> **YOUR GOAL**
Once the line containing "[Further reactions]" is found in the records below, return it and each following line exactly, up to and including the line containing "6-phosphate <=> beta-D-Glucose", and nothing else.

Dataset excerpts
───

A KEGG organism pathway
Organism: Natrinema thermotolerans (Prokaryotes > Archaea > Methanobacteriota > Natrinema)

[Reaction sequence 1]
1) D-Gluconic acid => 2-Dehydro-3-deoxy-D-gluconate. D-Gluconic acid <=> 2-Dehydro-3-deoxy-D-gluconate + H2O (R01538, EC 4.2.1.140). Catalysed by gluconate/galactonate dehydratase: DVR14_18340, DVR14_18380, DVR14_22470, DVR14_22510.
2) 2-Dehydro-3-deoxy-D-gluconate => 2-Dehydro-3-deoxy-6-phospho-D-gluconate. ATP + 2-Dehydro-3-deoxy-D-gluconate <=> ADP + 2-Dehydro-3-deoxy-6-phospho-D-gluconate (R01541, EC 2.7.1.178, 2.7.1.45). Catalysed by 2-dehydro-3-deoxygluconokinase: DVR14_12900.
3) 2-Dehydro-3-deoxy-6-phospho-D-gluconate <=> D-Glyceraldehyde 3-phosphate + Pyruvate. Reaction R05605. No gene of this genome is placed on this step.
4) New starting compound: D-Galactonate => 2-Dehydro-3-deoxy-D-galactonate. D-Galactonate <=> 2-Dehydro-3-deoxy-D-galactonate + H2O (R03033, EC 4.2.1.140). Catalysed by gluconate/galactonate dehydratase: DVR14_18340, DVR14_18380, DVR14_22470, DVR14_22510.
5) 2-Dehydro-3-deoxy-D-galactonate => 2-Dehydro-3-deoxy-6-phospho-D-galactonate. Reaction R03387. No gene of this genome is placed on this step.
6) 2-Dehydro-3-deoxy-6-phospho-D-galactonate => D-Glyceraldehyde 3-phosphate. Reaction R01064. No gene of this genome is placed on this step.
7) D-Glyceraldehyde 3-phosphate => 3-Phospho-D-glycerate. D-Glyceraldehyde 3-phosphate + NADP+ + H2O <=> 3-Phospho-D-glycerate + NADPH + H+ (R01058, EC 1.2.1.90). Catalysed by glyceraldehyde-3-phosphate dehydrogenase [NAD(P)+]: DVR14_02090. Alternatively: D-Glyceraldehyde 3-phosphate + NAD+ + H2O <=> 3-Phospho-D-glycerate + NADH + H+ (R10860, EC 1.2.1.90). Catalysed by glyceraldehyde-3-phosphate dehydrogenase [NAD(P)+]: DVR14_02090.

[Reaction sequence 2]
1) beta-D-Glucose 6-phosphate => D-Glucono-1,5-lactone 6-phosphate. beta-D-Glucose 6-phosphate + NAD+ <=> D-Glucono-1,5-lactone 6-phosphate + NADH + H+ (R10907, EC 1.1.1.388). Catalysed by NAD+ dependent glucose-6-phosphate dehydrogenase: DVR14_07215.
2) D-Glucono-1,5-lactone 6-phosphate => 6-Phospho-D-gluconate. Reaction R02035. No gene of this genome is placed on this step.
3) 6-Phospho-D-gluconate => D-Ribulose 5-phosphate. 6-Phospho-D-gluconate + NADP+ <=> D-Ribulose 5-phosphate + CO2 + NADPH + H+ (R01528, EC 1.1.1.44). Catalysed by 6-phosphogluconate dehydrogenase: gnd (DVR14_11805). Alternatively: 6-Phospho-D-gluconate + NAD+ <=> D-Ribulose 5-phosphate + CO2 + NADH + H+ (R10221, EC 1.1.1.343). Catalysed by 6-phosphogluconate dehydrogenase: gnd.

[Further reactions]
* D-Ribulose 5-phosphate <=> D-Ribose 5-phosphate. D-Ribose 5-phosphate <=> D-Ribulose 5-phosphate (R01056, EC 5.3.1.6). Catalysed by ribose 5-phosphate isomerase A: DVR14_09310.
* D-Fructose 6-phosphate <=> alpha-D-Glucose 6-phosphate. alpha-D-Glucose 6-phosphate <=> D-Fructose 6-phosphate (R13199, EC 5.3.1.9). Catalysed by glucose-6-phosphate isomerase: DVR14_06745.
* alpha-D-Glucose 6-phosphate <=> beta-D-Glucose 6-phosphate (R02739, EC 5.3.1.9). Catalysed by glucose-6-phosphate isomerase: DVR14_06745.
* D-Fructose 1,6-bisphosphate <=> D-Glyceraldehyde 3-phosphate. D-Fructose 1,6-bisphosphate <=> Glycerone phosphate + D-Glyceraldehyde 3-phosphate (R01068, EC 4.1.2.13). Catalysed by fructose-bisphosphate aldolase, class I: DVR14_04445; fructose-bisphosphate aldolase / 2-amino-3,7-dideoxy-D-threo-hept-6-ulosonate synthase: DVR14_06585.
* D-Ribose 5-phosphate <=> 5-Phospho-alpha-D-ribose 1-diphosphate. ATP + D-Ribose 5-phosphate <=> AMP + 5-Phospho-alpha-D-ribose 1-diphosphate (R01049, EC 2.7.6.1). Catalysed by ribose-phosphate pyrophosphokinase: DVR14_09795.
* D-Glyceraldehyde => D-Glycerate. D-Glyceraldehyde + H2O + Oxidized ferredoxin <=> D-Glycerate + H+ + Reduced ferredoxin (R08571, EC 1.2.7.5). Catalysed by aldehyde:ferredoxin oxidoreductase: DVR14_05995, DVR14_08075, DVR14_18660, DVR14_22795.
* D-Fructose 1,6-bisphosphate => D-Fructose 6-phosphate. D-Fructose 1,6-bisphosphate + H2O <=> D-Fructose 6-phosphate + Orthophosphate (R00762, EC 3.1.3.11). Catalysed by fructose-1,6-bisphosphatase I: DVR14_04450.
* alpha-D-Glucose 6-phosphate <=> beta-D-Fructose 6-phosphate (R02740, EC 5.3.1.9). Catalysed by glucose-6-phosphate isomerase: DVR14_06745.
* D-Glycerate => 2-Phospho-D-glycerate. D-Glycerate + ATP <=> 2-Phospho-D-glycerate + ADP (R08572, EC 2.7.1.165). Catalysed by glycerate 2-kinase: DVR14_06180.
* D-Glucose => D-Glucono-1,5-lactone. D-Glucose + Quinone <=> D-Glucono-1,5-lactone + Hydroquinone (R00305, EC 1.1.5.9). Catalysed by glucose dehydrogenase: DVR14_13050.
* alpha-D-Ribose 1-phosphate <=> D-Ribose 5-phosphate (R01057, EC 5.4.2.2, 5.4.2.7). Catalysed by phosphomannomutase / phosphoglucomutase: glmM (DVR14_09810); phosphopentomutase: DVR14_15285.
* 2-Deoxy-D-ribose 1-phosphate <=> 2-Deoxy-D-ribose 5-phosphate (R02749, EC 5.4.2.7). Catalysed by phosphopentomutase: DVR14_15285.
* 2-Deoxy-D-ribose 5-phosphate <=> D-Glyceraldehyde 3-phosphate. 2-Deoxy-D-ribose 5-phosphate <=> D-Glyceraldehyde 3-phosphate + Acetaldehyde (R01066, EC 4.1.2.4). Catalysed by deoxyribose-phosphate aldolase: deoC (DVR14_06740).
* D-Ribose 1,5-bisphosphate <=> D-Ribulose 1,5-bisphosphate (R10555, EC 5.3.1.29). Catalysed by ribose 1,5-bisphosphate isomerase: DVR14_07590.
* alpha-D-Ribose 1-phosphate => D-Ribose 1,5-bisphosphate. alpha-D-Ribose 1-phosphate + ATP <=> D-Ribose 1,5-bisphosphate + ADP (R13089, EC 2.7.1.239). Catalysed by alpha-D-ribose-1-phosphate 5-kinase (ATP): DVR14_07580.

[Other genes on the map]
* DVR14_17705: glucose dehydrogenase [K22969; EC 1.1.1.47]
* DVR14_21835: glucose dehydrogenase [K22969; EC 1.1.1.47]

[Compounds on the map]
Pyruvate; D-Glucose; D-Fructose 6-phosphate; D-Ribose 5-phosphate; D-Glyceraldehyde 3-phosphate; 5-Phospho-alpha-D-ribose 1-diphosphate; D-Ribose; 3-Phospho-D-glycerate; D-Glucono-1,5-lactone; D-Ribulose 5-phosphate; 2-Dehydro-3-deoxy-D-gluconate; beta-D-Glucose; D-Xylulose 5-phosphate; D-Gluconic acid; D-Glycerate; D-Erythrose 4-phosphate; 6-Phospho-D-gluconate; D-Fructose 1,6-bisphosphate; D-Glyceraldehyde; alpha-D-Ribose 1-phosphate; 2-Phospho-D-glycerate; alpha-D-Glucose 6-phosphate; 2-Deoxy-D-ribose 1-phosphate; 2-Deoxy-D-ribose 5-phosphate; D-Ribose 1,5-bisphosphate; beta-D-Glucose 6-phosphate; D-Ribulose 1,5-bisphosphate; 6-Phospho-2-dehydro-D-gluconate; D-Glucono-1,5-lactone 6-phosphate; Deoxyribose; Sedoheptulose; 2-Amino-2-deoxy-D-gluconate; 2-Dehydro-3-deoxy-6-phospho-D-gluconate; Sedoheptulose 7-phosphate; D-arabino-Hex-3-ulose 6-phosphate; 2-Keto-D-gluconic acid; D-Glucosaminate-6-phosphate

Name of this pathway: Pentose phosphate pathway - Natrinema thermotolerans
KEGG pathway hjt00030
Class: Metabolism > Carbohydrate metabolism

The pentose phosphate pathway is a process of glucose turnover that produces NADPH as reducing equivalents and pentoses as essential parts of nucleotides. There are two different phases in the pathway. One is irreversible oxidative phase in which glucose-6P is converted to ribulose-5P by oxidative decarboxylation, and NADPH is generated. The other is reversible non-oxidative phase in which phosphorylated sugars are interconverted to generate xylulose-5P, ribulose-5P, and ribose-5P. Phosphoribosyl pyrophosphate (PRPP) formed from ribose-5P is an activated compound used in the biosynthesis of histidine and purine/pyrimidine nucleotides. This pathway map also shows the Entner-Doudoroff pathway where 6-P-gluconate is dehydrated and then cleaved into pyruvate and glyceraldehyde-3P.

[Modules complete in this genome]
* PRPP biosynthesis, ribose-5P => PRPP (M00005)
* Pentose bisphosphate pathway (nucleoside degradation), archaea, nucleoside/NMP => 3-PGA/glycerone phosphate (M00968)

[Related pathways]
* Glycolysis / Gluconeogenesis; Pentose and glucuronate interconversions; Galactose metabolism; Purine metabolism; Pyrimidine metabolism; Histidine metabolism; Glyoxylate and dicarboxylate metabolism; Vitamin B6 metabolism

───

> **RESPONSE TO THE TASK**
[Further reactions]
* D-Ribulose 5-phosphate <=> D-Ribose 5-phosphate. D-Ribose 5-phosphate <=> D-Ribulose 5-phosphate (R01056, EC 5.3.1.6). Catalysed by ribose 5-phosphate isomerase A: DVR14_09310.
* D-Fructose 6-phosphate <=> alpha-D-Glucose 6-phosphate. alpha-D-Glucose 6-phosphate <=> D-Fructose 6-phosphate (R13199, EC 5.3.1.9). Catalysed by glucose-6-phosphate isomerase: DVR14_06745.
* alpha-D-Glucose 6-phosphate <=> beta-D-Glucose 6-phosphate (R02739, EC 5.3.1.9). Catalysed by glucose-6-phosphate isomerase: DVR14_06745.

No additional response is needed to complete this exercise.